=== What to produce ===
The lines to reproduce from the material below are those from the one containing "M00989, complete in this genome)]" through the one containing "7. 2-Methoxy-6-all-trans-polyprenyl-1,4-benzoquinol =>", both included; write them out exactly and add nothing.

=== Data section ===
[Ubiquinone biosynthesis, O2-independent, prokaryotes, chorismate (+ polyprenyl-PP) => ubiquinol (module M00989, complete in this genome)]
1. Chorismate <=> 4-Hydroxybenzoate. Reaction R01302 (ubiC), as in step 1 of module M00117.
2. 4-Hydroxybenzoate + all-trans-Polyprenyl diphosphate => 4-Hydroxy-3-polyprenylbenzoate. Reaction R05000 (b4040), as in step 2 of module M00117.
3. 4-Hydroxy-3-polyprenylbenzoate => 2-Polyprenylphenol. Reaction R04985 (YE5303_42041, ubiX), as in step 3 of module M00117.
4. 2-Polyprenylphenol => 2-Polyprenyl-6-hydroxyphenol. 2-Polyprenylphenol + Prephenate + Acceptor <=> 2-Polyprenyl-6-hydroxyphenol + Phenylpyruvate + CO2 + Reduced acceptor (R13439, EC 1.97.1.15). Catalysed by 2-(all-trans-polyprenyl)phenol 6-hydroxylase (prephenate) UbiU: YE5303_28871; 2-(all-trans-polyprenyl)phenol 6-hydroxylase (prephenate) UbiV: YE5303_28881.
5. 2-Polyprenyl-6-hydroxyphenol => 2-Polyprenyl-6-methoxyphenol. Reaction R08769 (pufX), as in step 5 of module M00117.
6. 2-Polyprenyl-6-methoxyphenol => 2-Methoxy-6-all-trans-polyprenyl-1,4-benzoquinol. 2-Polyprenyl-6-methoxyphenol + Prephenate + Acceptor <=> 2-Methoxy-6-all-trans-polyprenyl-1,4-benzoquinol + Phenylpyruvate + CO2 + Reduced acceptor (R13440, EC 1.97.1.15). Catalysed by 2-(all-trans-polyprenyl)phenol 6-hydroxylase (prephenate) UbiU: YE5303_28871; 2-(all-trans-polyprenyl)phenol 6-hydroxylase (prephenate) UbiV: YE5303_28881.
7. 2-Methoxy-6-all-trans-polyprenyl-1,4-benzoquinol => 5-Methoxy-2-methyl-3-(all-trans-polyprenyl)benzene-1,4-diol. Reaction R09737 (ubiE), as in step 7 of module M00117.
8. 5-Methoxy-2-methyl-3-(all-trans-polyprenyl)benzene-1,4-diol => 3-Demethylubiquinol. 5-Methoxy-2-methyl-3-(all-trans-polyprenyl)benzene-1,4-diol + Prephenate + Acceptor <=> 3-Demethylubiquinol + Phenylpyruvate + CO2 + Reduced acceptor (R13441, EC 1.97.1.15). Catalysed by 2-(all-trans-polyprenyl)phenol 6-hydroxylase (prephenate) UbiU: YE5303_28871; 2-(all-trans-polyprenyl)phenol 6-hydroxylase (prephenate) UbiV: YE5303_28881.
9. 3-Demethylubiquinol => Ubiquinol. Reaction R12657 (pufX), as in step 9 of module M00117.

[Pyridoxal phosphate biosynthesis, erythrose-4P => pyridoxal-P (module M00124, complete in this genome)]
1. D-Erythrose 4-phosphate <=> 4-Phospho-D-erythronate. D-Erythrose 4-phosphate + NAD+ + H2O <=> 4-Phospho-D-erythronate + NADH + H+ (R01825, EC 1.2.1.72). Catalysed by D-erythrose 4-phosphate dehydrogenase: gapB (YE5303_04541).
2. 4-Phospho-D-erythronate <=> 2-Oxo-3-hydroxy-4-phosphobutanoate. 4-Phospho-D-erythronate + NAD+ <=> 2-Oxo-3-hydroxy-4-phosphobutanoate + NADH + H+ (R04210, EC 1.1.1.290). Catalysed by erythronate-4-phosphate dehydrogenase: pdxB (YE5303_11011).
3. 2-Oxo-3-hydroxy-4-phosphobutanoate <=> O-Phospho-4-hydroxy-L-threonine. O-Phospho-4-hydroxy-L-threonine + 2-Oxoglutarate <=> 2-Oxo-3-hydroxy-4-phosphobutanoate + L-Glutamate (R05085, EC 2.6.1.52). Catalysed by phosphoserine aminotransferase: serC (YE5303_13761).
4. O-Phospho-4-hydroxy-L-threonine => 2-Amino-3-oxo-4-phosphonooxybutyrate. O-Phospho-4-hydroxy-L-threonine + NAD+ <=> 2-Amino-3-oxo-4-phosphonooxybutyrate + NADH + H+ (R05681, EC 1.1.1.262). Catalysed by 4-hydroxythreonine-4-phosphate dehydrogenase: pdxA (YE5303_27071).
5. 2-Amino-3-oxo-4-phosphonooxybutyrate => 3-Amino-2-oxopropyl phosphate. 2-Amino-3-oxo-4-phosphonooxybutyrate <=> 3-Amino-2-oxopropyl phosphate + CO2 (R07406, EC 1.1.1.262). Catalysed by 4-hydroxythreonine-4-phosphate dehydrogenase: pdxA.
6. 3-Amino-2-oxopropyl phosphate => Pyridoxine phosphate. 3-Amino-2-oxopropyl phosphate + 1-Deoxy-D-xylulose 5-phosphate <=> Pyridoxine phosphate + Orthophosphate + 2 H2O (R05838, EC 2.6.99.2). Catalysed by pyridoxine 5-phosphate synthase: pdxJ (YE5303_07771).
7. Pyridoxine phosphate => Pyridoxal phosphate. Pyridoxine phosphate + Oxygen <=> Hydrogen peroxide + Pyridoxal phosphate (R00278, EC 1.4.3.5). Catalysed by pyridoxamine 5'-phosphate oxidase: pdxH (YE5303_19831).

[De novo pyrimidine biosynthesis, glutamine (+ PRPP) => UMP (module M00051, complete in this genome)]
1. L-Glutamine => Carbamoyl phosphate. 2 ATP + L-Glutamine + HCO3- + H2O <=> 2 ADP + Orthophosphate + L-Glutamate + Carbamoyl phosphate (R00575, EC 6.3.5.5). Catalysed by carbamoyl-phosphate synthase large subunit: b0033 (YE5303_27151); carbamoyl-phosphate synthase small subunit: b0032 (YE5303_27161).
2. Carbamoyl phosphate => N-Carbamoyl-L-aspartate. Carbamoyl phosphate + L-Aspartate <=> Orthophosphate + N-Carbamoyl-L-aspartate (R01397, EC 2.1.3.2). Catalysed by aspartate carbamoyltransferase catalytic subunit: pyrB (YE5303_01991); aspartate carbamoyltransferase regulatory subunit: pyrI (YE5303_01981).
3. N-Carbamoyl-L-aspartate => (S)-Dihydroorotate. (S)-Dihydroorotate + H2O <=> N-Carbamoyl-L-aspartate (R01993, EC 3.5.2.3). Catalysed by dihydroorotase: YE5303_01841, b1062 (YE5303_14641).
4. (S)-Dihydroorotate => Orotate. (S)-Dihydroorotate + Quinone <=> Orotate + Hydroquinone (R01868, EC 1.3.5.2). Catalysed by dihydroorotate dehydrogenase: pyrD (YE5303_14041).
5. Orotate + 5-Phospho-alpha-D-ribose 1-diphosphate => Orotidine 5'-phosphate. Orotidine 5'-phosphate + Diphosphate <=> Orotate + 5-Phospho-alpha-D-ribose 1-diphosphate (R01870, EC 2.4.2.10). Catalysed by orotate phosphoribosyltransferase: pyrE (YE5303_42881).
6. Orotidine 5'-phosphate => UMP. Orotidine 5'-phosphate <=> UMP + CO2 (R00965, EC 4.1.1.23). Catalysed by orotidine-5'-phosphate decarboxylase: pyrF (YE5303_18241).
* * *
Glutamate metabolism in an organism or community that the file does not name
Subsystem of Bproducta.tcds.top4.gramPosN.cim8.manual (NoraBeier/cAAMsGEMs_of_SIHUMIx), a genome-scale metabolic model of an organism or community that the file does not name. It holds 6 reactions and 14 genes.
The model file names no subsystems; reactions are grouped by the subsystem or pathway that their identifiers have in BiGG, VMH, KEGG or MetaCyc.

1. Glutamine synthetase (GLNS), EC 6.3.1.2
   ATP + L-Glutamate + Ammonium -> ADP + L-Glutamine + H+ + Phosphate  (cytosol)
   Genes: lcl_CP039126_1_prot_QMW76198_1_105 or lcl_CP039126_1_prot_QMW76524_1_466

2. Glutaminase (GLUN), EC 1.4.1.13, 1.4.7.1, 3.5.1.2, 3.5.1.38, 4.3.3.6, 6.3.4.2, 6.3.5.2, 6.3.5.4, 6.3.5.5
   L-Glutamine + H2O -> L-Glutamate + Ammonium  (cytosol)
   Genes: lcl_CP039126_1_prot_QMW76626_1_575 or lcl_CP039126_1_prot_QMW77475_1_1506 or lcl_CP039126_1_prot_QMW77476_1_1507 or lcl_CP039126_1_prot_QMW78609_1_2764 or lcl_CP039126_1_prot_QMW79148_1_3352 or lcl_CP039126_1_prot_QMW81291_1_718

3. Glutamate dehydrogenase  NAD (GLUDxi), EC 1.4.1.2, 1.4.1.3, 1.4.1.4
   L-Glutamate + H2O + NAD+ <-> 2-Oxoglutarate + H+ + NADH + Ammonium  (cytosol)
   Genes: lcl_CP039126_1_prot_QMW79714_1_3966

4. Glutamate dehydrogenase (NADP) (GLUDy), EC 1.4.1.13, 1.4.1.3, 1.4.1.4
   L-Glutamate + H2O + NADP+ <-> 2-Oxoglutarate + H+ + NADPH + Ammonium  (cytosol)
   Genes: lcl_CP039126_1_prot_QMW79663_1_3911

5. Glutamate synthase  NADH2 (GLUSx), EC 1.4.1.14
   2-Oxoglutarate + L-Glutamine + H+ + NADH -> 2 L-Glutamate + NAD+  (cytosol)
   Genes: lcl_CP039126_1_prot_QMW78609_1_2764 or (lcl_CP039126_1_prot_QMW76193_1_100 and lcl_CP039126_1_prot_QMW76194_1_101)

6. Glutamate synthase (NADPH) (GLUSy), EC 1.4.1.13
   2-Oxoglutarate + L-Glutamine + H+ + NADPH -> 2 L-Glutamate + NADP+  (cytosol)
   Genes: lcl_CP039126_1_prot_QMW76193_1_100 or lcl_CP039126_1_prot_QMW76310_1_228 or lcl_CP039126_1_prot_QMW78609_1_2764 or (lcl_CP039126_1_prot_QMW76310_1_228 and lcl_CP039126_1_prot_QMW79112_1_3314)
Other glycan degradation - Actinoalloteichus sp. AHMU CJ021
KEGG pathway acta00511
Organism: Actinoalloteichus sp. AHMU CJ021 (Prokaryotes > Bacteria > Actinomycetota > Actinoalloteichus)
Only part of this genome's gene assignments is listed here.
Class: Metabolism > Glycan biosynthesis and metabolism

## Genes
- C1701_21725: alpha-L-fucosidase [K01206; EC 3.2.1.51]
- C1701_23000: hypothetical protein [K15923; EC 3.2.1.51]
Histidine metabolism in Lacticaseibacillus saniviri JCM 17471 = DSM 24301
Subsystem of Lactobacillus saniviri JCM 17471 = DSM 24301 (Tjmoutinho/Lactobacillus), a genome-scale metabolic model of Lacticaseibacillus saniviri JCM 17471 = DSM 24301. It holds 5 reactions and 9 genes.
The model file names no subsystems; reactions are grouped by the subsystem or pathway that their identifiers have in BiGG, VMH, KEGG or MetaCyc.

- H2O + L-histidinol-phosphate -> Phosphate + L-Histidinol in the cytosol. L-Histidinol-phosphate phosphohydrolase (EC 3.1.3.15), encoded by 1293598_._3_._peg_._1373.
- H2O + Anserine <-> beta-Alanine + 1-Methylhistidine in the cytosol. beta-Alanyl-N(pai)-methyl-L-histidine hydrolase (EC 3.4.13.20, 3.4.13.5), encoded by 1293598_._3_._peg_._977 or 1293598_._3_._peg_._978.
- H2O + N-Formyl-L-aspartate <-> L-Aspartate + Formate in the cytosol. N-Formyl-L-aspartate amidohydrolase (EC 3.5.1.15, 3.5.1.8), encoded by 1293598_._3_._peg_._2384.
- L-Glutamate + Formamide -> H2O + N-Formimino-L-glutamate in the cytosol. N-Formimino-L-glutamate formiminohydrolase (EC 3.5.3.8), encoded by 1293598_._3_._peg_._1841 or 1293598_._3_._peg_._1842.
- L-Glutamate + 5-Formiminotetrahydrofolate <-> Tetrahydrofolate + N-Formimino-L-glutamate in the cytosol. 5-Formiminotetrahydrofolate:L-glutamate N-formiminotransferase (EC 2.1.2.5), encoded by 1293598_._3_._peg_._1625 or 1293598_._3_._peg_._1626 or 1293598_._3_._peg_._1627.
...
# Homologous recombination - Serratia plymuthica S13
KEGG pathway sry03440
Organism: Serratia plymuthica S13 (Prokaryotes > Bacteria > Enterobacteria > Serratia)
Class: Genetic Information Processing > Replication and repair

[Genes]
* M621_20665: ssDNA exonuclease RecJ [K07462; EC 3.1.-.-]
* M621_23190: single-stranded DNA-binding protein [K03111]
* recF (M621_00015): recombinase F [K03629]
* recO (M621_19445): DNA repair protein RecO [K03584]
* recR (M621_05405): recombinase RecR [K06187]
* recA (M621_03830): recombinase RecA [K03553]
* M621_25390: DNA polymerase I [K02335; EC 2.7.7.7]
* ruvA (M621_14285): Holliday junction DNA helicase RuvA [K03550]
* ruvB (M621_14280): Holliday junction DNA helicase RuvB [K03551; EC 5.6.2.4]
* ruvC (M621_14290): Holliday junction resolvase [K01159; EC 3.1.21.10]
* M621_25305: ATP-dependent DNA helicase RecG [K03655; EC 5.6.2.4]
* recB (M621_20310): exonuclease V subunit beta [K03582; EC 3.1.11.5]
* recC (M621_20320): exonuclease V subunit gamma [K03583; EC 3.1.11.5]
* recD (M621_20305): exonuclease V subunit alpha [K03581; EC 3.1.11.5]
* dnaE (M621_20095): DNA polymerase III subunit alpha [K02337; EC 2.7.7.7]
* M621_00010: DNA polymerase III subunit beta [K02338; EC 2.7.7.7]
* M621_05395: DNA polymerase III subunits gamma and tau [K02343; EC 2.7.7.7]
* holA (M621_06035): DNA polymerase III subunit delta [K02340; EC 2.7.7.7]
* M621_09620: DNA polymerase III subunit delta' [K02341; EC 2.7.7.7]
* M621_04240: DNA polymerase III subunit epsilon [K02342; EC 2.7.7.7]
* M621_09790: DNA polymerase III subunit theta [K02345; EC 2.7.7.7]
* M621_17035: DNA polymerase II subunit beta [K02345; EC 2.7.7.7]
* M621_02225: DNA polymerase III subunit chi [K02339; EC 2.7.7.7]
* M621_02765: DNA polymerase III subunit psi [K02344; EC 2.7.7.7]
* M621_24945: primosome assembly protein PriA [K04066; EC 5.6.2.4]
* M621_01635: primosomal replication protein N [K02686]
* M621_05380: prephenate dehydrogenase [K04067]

=== Response to the task ===
[Ubiquinone biosynthesis, O2-independent, prokaryotes, chorismate (+ polyprenyl-PP) => ubiquinol (module M00989, complete in this genome)]
1. Chorismate <=> 4-Hydroxybenzoate. Reaction R01302 (ubiC), as in step 1 of module M00117.
2. 4-Hydroxybenzoate + all-trans-Polyprenyl diphosphate => 4-Hydroxy-3-polyprenylbenzoate. Reaction R05000 (b4040), as in step 2 of module M00117.
3. 4-Hydroxy-3-polyprenylbenzoate => 2-Polyprenylphenol. Reaction R04985 (YE5303_42041, ubiX), as in step 3 of module M00117.
4. 2-Polyprenylphenol => 2-Polyprenyl-6-hydroxyphenol. 2-Polyprenylphenol + Prephenate + Acceptor <=> 2-Polyprenyl-6-hydroxyphenol + Phenylpyruvate + CO2 + Reduced acceptor (R13439, EC 1.97.1.15). Catalysed by 2-(all-trans-polyprenyl)phenol 6-hydroxylase (prephenate) UbiU: YE5303_28871; 2-(all-trans-polyprenyl)phenol 6-hydroxylase (prephenate) UbiV: YE5303_28881.
5. 2-Polyprenyl-6-hydroxyphenol => 2-Polyprenyl-6-methoxyphenol. Reaction R08769 (pufX), as in step 5 of module M00117.
6. 2-Polyprenyl-6-methoxyphenol => 2-Methoxy-6-all-trans-polyprenyl-1,4-benzoquinol. 2-Polyprenyl-6-methoxyphenol + Prephenate + Acceptor <=> 2-Methoxy-6-all-trans-polyprenyl-1,4-benzoquinol + Phenylpyruvate + CO2 + Reduced acceptor (R13440, EC 1.97.1.15). Catalysed by 2-(all-trans-polyprenyl)phenol 6-hydroxylase (prephenate) UbiU: YE5303_28871; 2-(all-trans-polyprenyl)phenol 6-hydroxylase (prephenate) UbiV: YE5303_28881.
7. 2-Methoxy-6-all-trans-polyprenyl-1,4-benzoquinol => 5-Methoxy-2-methyl-3-(all-trans-polyprenyl)benzene-1,4-diol. Reaction R09737 (ubiE), as in step 7 of module M00117.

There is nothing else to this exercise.